Iranian Islamic ideologue, whose lectures and writings on secularly educated youth helped prepare the way for the Islamic Revolution of 1978/79.

Ali Shariʿati was born in the village of Mazinan in northeastern Iran but soon moved with his father, Mohammad Taqi Shariʿati, a reformist cleric of Islam, to the city of Mashhad. There he attended high school and teachers' training college as well as pursuing a religious education under the aegis of his father. He then began working as a teacher, studying at the same time at the Mashhad Faculty of Letters and beginning his long career of oppositional activity; his first arrest came in 1957. After a year's delay, he was permitted to travel to Paris in 1960 for his doctoral studies. While in France, he came under the influence of scholars and thinkers, such as Louis Massignon and Jacques Berque, became politically involved in the struggle for Algerian independence and the organization of Iranian students in Europe, and, most importantly, acquired the ideological orientation that was essential to his thought.

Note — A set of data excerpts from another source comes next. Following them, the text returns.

Paper: PMC9199190
Gene lists read by software from the paper's tables and supplementary files (Rummagene). Names were converted to human gene symbols, whatever the organism studied; row order is not kept.

Column: 12864_2022_Article_8638.nxml--Cod
Caption: along the casing incubation process, from the peat-based casing at four different days (Table **2**)  Samples utilized in the present workG1G2G3G4G5G7G8G9
Genes (5): BAG6, C6orf47, GPANK1, MSH5, PRB3
Paper: PMC9443730
Source: Rummagene, which extracts columns of genes from supplementary tables. Genes are given as human symbols even where the study used another organism, and not in the table's order.

Column: main.nxml--STATE
Caption: **Table 1**  HDI for each Brazilian StateDFSCSPRJRSPRESMSMG
Genes (6): ERMAP, MGAM, MTR, CFD, STS, TFF2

Immediately on his return to Iran in 1964, Shariʿati was arrested and detained for several months before being allowed to take up a post at the University of Mashhad. His tenure there was short-lived, and it was outside the academic environment that he exercised the greatest influence. Moving to Tehran, he began lecturing on Islam in a variety of settings, most importantly the Hosayniyeh-ye Ershad, a modernist religious institution established in 1969 that attracted large crowds to its functions. Shariʿati's name became virtually synonymous with the institution, and when it was closed by the government in 1973, he was arrested for a third time. Released in 1975, he spent two years under house arrest in his native village before being allowed to leave for England. He died there on 19 June 1977, soon after his arrival, under circumstances that led to widespread suspicion of involvement by the Iranian secret police. His body was taken to Damascus for burial.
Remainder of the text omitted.